▶ **WHAT THE EXERCISE ASKS**:
The lines from the start of the data through the line with "Subsystem: Redox Metabolism" are to be returned verbatim; all later lines are to be omitted.

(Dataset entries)
___

KT2440-Final (SBRG/Pseudomonas_putida_GEMs), a genome-scale metabolic model of Pseudomonas putida KT2440: subsystems with one or two reactions
The model file names no subsystems; reactions are grouped by the subsystem or pathway that their identifiers have in BiGG, VMH, KEGG or MetaCyc.

- CoA + 3-Oxoadipyl-CoA => Acetyl-CoA + Succinyl-CoA in the cytosol. 3 oxoadipyl CoA thiolase (EC 2.3.1.16, 2.3.1.174), encoded by paaJ [PP_3280] or pcaF-I [PP_1377].
Subsystem: Benzoate degradation

- 4-Hydroxy-benzyl alcohol + NAD+ <=> 4-Hydroxybenzaldehyde + H+ + NADH in the cytosol. 4 hydroxy benzyl alcohol dehydrogenase, no gene assigned.
Subsystem: Cofactor and Prosthetic Group Biosynthesis, Thiamine Metabolism

- R Acetoin + CoA + NAD+ => Acetaldehyde + Acetyl-CoA + H+ + NADH in the cytosol. acetoin dehydrogenase, encoded by acoA [PP_0555] and acoB [PP_0554] and acoC [PP_0553] and PP_0556.
Subsystem: Alternate Carbon, Butanediol Metabolism

- S-Adenosyl-L-homocysteine + H2O <=> Adenosine + L-Homocysteine in the cytosol. adenosylhomocysteinase (EC 3.3.1.1), encoded by ahcY [PP_4976].
Subsystem: Methionine and cysteine metabolism

- Formaldehyde + H2O + NAD+ => Formate + 2 H+ + NADH in the cytosol. aldehyde dehydrogenase formaldehyde NAD (EC 1.2.1.1), encoded by fdhA [PP_0328] or ybdR [PP_3970].
Subsystem: Redox Metabolism

- Acetamide + H2O => Acetate + Ammonium in the cytosol. amidase (EC 3.5.1.4), encoded by ramA [PP_3846].
- Choline + NAD+ => Betaine aldehyde + H+ + NADH in the cytosol. choline dehydrogenase (EC 1.1.99.1), encoded by betA-II [PP_5064].
Subsystem: Other Amino Acid Metabolism

- L-Carnosine + H2O => Beta-Alanine + L-Histidine in the cytosol. Nalpha beta alanyl L histidine hydrolase IR (EC 3.4.13.3), encoded by PP_3844 or PP_0203.
- Beta-Alanine + Pyruvate <=> L-Alanine + Malonate semialdehyde in the cytosol. B alanine pyruvate aminotransferase (EC 2.6.1.18), encoded by PP_0596.
Subsystem: beta-Alanine metabolism

- ATP + H2O => ADP + H+ + Phosphate in the cytosol. ATP maintenance requirement (EC 3.6.1.15, 3.6.1.3, 3.6.1.5), no gene assigned.
- ATP + H2O => ADP + H+ + Phosphate in the cytosol. nucleoside triphosphatase ATP (EC 3.6.1.15), encoded by rsgA [PP_4903].
Subsystem: Biomass and maintenance functions

- ATP + Biotin + H+ => Biotinyl 5 AMP + Diphosphate in the cytosol. biotin acetyl CoA carboxylase ligase (EC 6.3.4.15), encoded by birA [PP_0437].
Subsystem: Biotin metabolism

- 2 Hydrogen peroxide => 2 H2O + O2 in the cytosol. catalase (EC 1.11.1.6), encoded by katE [PP_0115] or katG [PP_3668].
- 2 H+ + 2 Superoxide anion => Hydrogen peroxide + O2 in the cytosol. superoxide dismutase (EC 1.15.1.1), encoded by sodB [PP_0915] or sodA [PP_0946].
Subsystem: ROS Detoxification

- Hydrogen cyanide + Thiosulfate => H+ + Sulfite + Thiocyanate in the cytosol. Cyanide sulfurtransferase (EC 2.8.1.1), encoded by glpE [PP_0398] or rhdA [PP_4907] or sseA [PP_5118].
Subsystem: Sulfite metabolism

- CTP + H2O + H+ => Ammonium + UTP in the cytosol. dCTP deaminase (EC 3.5.4.13), encoded by dcd [PP_1100].
Subsystem: Pyrimidine metabolism

- Dihydroneopterin => 2 Amino 4 hydroxy 6 hydroxymethyl 7 8 dihydropteridine + Glycolaldehyde in the cytosol. dihydroneopterin aldolase (EC 4.1.2.25), encoded by folB [PP_0392].
- 2 Amino 4 hydroxy 6 hydroxymethyl 7 8 dihydropteridine + 4-Aminobenzoate => Dihydropteroate + H2O in the cytosol. dihydropteroate synthase (EC 2.5.1.15), encoded by folP [PP_4717].
Subsystem: Folate biosynthesis

- ATP + CoA + Decanoate (n-C10:0) => AMP + Decanoyl-CoA (n-C10:0CoA) + Diphosphate in the cytosol. fatty acid CoA ligase decanoate (EC 6.2.1.3), encoded by fadD-I [PP_4549] or fadD-II [PP_4550].
Subsystem: Fatty acid synthesis

- ATP + CoA + Tetradecanoate (n-C14:0) => AMP + Diphosphate + Tetradecanoyl-CoA (n-C14:0CoA) in the cytosol. fatty acid CoA ligase tetradecanoate (EC 6.2.1.3), encoded by fadD-I [PP_4549] or fadD-II [PP_4550].
Subsystem: Fatty Acid Degradation

- 2 Formaldehyde + H2O <=> Formate + H+ + Methanol in the cytosol. formaldehyde dismutase (EC 1.2.99.4), encoded by fdhA [PP_0328].
Subsystem: Formaldehyde Metabolism

- Formate + NAD+ => CO2 + NADH in the cytosol. formate dehydrogenase (EC 1.2.1.2), encoded by (PP_2183 and PP_2184 and PP_2185 and PP_2186) or (fdoG [PP_0489] and fdoH [PP_0490] and fdoI [PP_0491] and fdhE [PP_0492]).
Subsystem: Methane metabolism

- 4 ADPglucose => 4 ADP + Glycogen 4 units linear glucan + 4 H+ in the cytosol. glycogen synthase ADPGlc 4 units (EC 2.4.1.21), encoded by glgA [PP_4050].
Subsystem: Glycogen and sucrose metabolism

- D-Glyceraldehyde + H2O + NAD+ <=> (R)-Glycerate + 2 H+ + NADH in the cytosol. D Glyceraldehyde dehydrogenase (EC 1.2.1.3), encoded by aldB-I [PP_0545] or PP_2694.
Subsystem: Glycerolipid metabolism

- H+ + Hydroxypyruvate + NADH <=> (R)-Glycerate + NAD+ in the cytosol. glycerate dehydrogenase (EC 1.1.1.29), encoded by hprA [PP_0762].
- L-Threonine <=> Acetaldehyde + Glycine in the cytosol. Threonine Aldolase (EC 4.1.2.5), encoded by ltaE [PP_0321].
Subsystem: Glycine, serine, alanine, and threonine metabolism

- 2 Reduced glutathione + Hydrogen peroxide => Oxidized glutathione + 2 H2O in the cytosol. glutathione peridoxase (EC 1.11.1.9), encoded by gpx [PP_1874] or PP_1686 or PP_0777.
- 5-Oxoproline + ATP + 2 H2O => ADP + L-Glutamate + H+ + Phosphate in the cytosol. 5 Oxoproline amidohydrolase ATP hydrolysing ir (EC 3.5.2.9), encoded by oplA [PP_3515] and oplB [PP_3514].
Subsystem: Glutathione metabolism

- Hydroxymethylglutaryl CoA => Acetoacetate + Acetyl-CoA in the cytosol. hydroxymethylglutaryl CoA lyase (EC 4.1.3.4), encoded by mvaB [PP_3540].
Subsystem: Terpenoid backbone biosynthesis

- 5 H+ + 3 NADPH + 3 O2 + Protoheme => Biliverdin cytosol + Carbon monoxide + Fe2+ + 3 H2O + 3 NADP+ in the cytosol. Heme oxygenase 1 (EC 1.14.99.3), encoded by hemO [PP_1005] or PP_2582.
Subsystem: Heme Degradation

- H2O + L-Isoleucine + NAD+ <=> (S)-3-Methyl-2-oxopentanoate + H+ + NADH + Ammonium in the cytosol. Valine dehydrogenase (EC 1.4.1.9), encoded by ldh [PP_4617].
Subsystem: Amino acids and related molecules

- 5-Methylcytosine + H2O + H+ => Ammonium + Thymine in the cytosol. 5 Methylcytosine aminohydrolase (EC 3.5.2.3), encoded by codA [PP_3189].
- ATP + Ammonium + UTP => ADP + CTP + 2 H+ + Phosphate in the cytosol. CTP synthase  NH3 (EC 6.3.4.2), encoded by pyrG [PP_1610].
Subsystem: Nucleotide Metabolism

- CoA + Malonate semialdehyde + NAD+ => Acetyl-CoA + CO2 + NADH in the cytosol. methylmalonate semialdehyde dehydrogenase malonic semialdehyde (EC 1.2.1.27), encoded by mmsA-I [PP_0597].
Subsystem: Inositol Metabolism

- Acetoacetate + Succinyl-CoA => Acetoacetyl-CoA + Succinate in the cytosol. 3 oxoacid CoA transferase Succinyl CoA acetoacetate (EC 2.8.3.5), encoded by atoA [PP_3122] and atoB [PP_3123].
Subsystem: Central Metabolism

- H+ + Precorrin 8 => Hydrogenobyrinate in the cytosol. precorrin 8X methylmutase (EC 5.4.1.2), encoded by cobH [PP_4828].
- S-Adenosyl-L-methionine + H2O + Precorrin 5 => Acetate + S-Adenosyl-L-homocysteine + H+ + Precorrin 6A in the cytosol. Precorrin 5 Precorrin 6X (EC 2.1.1.152), encoded by PP_3763.
Subsystem: Cofactor biosynthesis: Vitamin B12

- H+ + Lipoamide + Pyruvate => S-Acetyldihydrolipoamide + CO2 in the cytosol. pyruvate dehydrogenase lipoamide (EC 1.2.4.1), encoded by aceE [PP_0339].
- S-Acetyldihydrolipoamide + CoA <=> Acetyl-CoA + Dihydrolipoamide in the cytosol. pyruvate dehydrogenase dihydrolipoamide reversible (EC 2.3.1.12), encoded by aceF [PP_0338].
Subsystem: Gluconeogenesis

- O2 + L-Phenylalanine + Tetrahydromonapterin => Dihydromonapterin + H2O + L-Tyrosine in the cytosol. L Phenylalanine tetrahydrobiopterinoxygen oxidoreductase Tetrahydromonapterin (EC 1.14.16.1), encoded by phhA [PP_4490] and phhB [PP_4491].
Subsystem: Aromatic Compounds Degradation, Homogentisate pathway

- ATP + Diphosphate <=> ADP + Inorganic triphosphate in the cytosol. polyphosphate kinase (EC 2.7.4.1), encoded by ppk [PP_5217].
- ATP + Phosphate <=> ADP + Diphosphate in the cytosol. polyphosphate kinase (EC 2.7.4.1), encoded by ppk [PP_5217].
Subsystem: Respiration

- 47 GDP + Polyphosphate 50 => 47 GTP + Inorganic triphosphate in the cytosol. polyphosphate utilization GDP dependent (EC 2.7.4.1), encoded by ppk [PP_5217].
- 47 ATP + Inorganic triphosphate <=> 47 ADP + Polyphosphate 50 in the cytosol. polyphosphate kinase PolyP synthesis (EC 2.7.4.1), encoded by ppk [PP_5217].
Subsystem: Inorganic polyphosphates metabolism

- ATP + H+ + Sulfate => Adenosine 5'-phosphosulfate + Diphosphate in the cytosol. sulfate adenylyltransferase (EC 2.7.7.4), encoded by cysD [PP_1303] and cysNC [PP_1304].
- DUDP + H2O => DUMP + H+ + Phosphate in the cytosol. Nucleoside-diphosphatase (dUDP) (EC 3.6.1.23), encoded by dut [PP_5286].
Subsystem: Nucleotides

- Hydrogen peroxide + Reduced thioredoxin => 2 H2O + Oxidized thioredoxin in the cytosol. hydrogen peroxide reductase thioredoxin (EC 1.11.1.15, 1.11.1.16), encoded by (PP_1235 and trxA [PP_5215]) or (PP_1235 and trx [PP_0510]) or (PP_1235 and trxC [PP_5069]).
Subsystem: Cofactor and Prosthetic Group Metabolism

- H2O + 2 H+ + Urea => CO2 + 2 Ammonium in the cytosol. urease (EC 3.5.1.5), encoded by ureA [PP_2843] and ureB [PP_2844] and ureC [PP_2845] and ureD [PP_2842] and ureE [PP_2846] and ureF [PP_2848] and ureG [PP_2849] and ureJ [PP_2847].
Subsystem: UREA CYCLE

- 2-C-methyl-D-erythritol 4-phosphate + H+ + CTP => 4-(cytidine 5'-diphospho)-2-C-methyl-D-erythritol + Diphosphate in the cytosol. 2-C-methyl-D-erythritol 4-phosphate cytidylyltransferase (EC 2.7.7.60), encoded by ispD [PP_1614] or 12633_01184.
- 2-phospho-4-(cytidine 5'-diphospho)-2-C-methyl-D-erythritol => 2-C-methyl-D-erythritol 2,4-cyclodiphosphate + CMP in the cytosol. 2-C-methyl-D-erythritol 2,4-cyclodiphosphate synthase (EC 4.6.1.12), encoded by ispF [PP_1618].
Subsystem: Biosynthesis of steroids

- ATP + L-Glutamate + Ammonium => ADP + L-Glutamine + H+ + Phosphate in the cytosol. Glutamate---ammonia ligase, (EC 6.3.1.2), encoded by glnA [PP_5046].
Subsystem: Glutamate metabolism;Nitrogen metabolism

- ATP + H+ + Pantetheine 4'-phosphate => Dephospho-CoA + Diphosphate in the cytosol. pantetheine-4-phosphate adenylyltransferase (EC 2.7.7.3), encoded by coaD [PP_5123].
Subsystem: Cofactor and Prosthetic Group Biosynthesis, Pantothenate and CoA Biosynthesis

- GTP + H+ + D-Mannose 1-phosphate => GDP-D-mannose + Diphosphate in the cytosol. Mannose 1 phosphate guanylyltransferase (EC 2.7.7.13), encoded by algA [PP_1277] or PP_1776.
Subsystem: Fructose and mannose metabolism

- ATP + Glycine + 5-Phospho-beta-D-ribosylamine => ADP + N1-(5-Phospho-D-ribosyl)glycinamide + H+ + Phosphate in the cytosol. Phosphoribosylamine---glycine ligase (EC 6.3.4.13), encoded by purD [PP_4823].
Subsystem: Purine metabolism (De novo)

- ATP + L-Cysteine + L-Glutamate => ADP + Gamma-L-Glutamyl-L-cysteine + H+ + Phosphate in the cytosol. Glutamate---cysteine ligase (EC 6.3.2.2), encoded by gshA [PP_0243] or PP_3253.
Subsystem: Glutamate metabolism;Glutathione metabolism

- Acetyl-CoA + L-Serine => O-Acetyl-L-serine + CoA in the cytosol. Serine O-acetyltransferase (EC 2.3.1.30), encoded by PP_0228 or cysE [PP_0840] or PP_1110 or PP_3136.
Subsystem: Cysteine metabolism;Sulfur metabolism

- D-Xylose [extracellular space] <=> D-Xylose [cytosol]. D xylose reversible transport, no gene assigned.
- 2 Hydroxybutyrate [extracellular space] + H+ [extracellular space] <=> 2 Hydroxybutyrate [cytosol] + H+ [cytosol]. 2 hydroxybutyrate cotransport with proton, no gene assigned.
Subsystem: Transport, extracellular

___

▶ **WRITTEN RESPONSE**:
KT2440-Final (SBRG/Pseudomonas_putida_GEMs), a genome-scale metabolic model of Pseudomonas putida KT2440: subsystems with one or two reactions
The model file names no subsystems; reactions are grouped by the subsystem or pathway that their identifiers have in BiGG, VMH, KEGG or MetaCyc.

- CoA + 3-Oxoadipyl-CoA => Acetyl-CoA + Succinyl-CoA in the cytosol. 3 oxoadipyl CoA thiolase (EC 2.3.1.16, 2.3.1.174), encoded by paaJ [PP_3280] or pcaF-I [PP_1377].
Subsystem: Benzoate degradation

- 4-Hydroxy-benzyl alcohol + NAD+ <=> 4-Hydroxybenzaldehyde + H+ + NADH in the cytosol. 4 hydroxy benzyl alcohol dehydrogenase, no gene assigned.
Subsystem: Cofactor and Prosthetic Group Biosynthesis, Thiamine Metabolism

- R Acetoin + CoA + NAD+ => Acetaldehyde + Acetyl-CoA + H+ + NADH in the cytosol. acetoin dehydrogenase, encoded by acoA [PP_0555] and acoB [PP_0554] and acoC [PP_0553] and PP_0556.
Subsystem: Alternate Carbon, Butanediol Metabolism

- S-Adenosyl-L-homocysteine + H2O <=> Adenosine + L-Homocysteine in the cytosol. adenosylhomocysteinase (EC 3.3.1.1), encoded by ahcY [PP_4976].
Subsystem: Methionine and cysteine metabolism

- Formaldehyde + H2O + NAD+ => Formate + 2 H+ + NADH in the cytosol. aldehyde dehydrogenase formaldehyde NAD (EC 1.2.1.1), encoded by fdhA [PP_0328] or ybdR [PP_3970].
Subsystem: Redox Metabolism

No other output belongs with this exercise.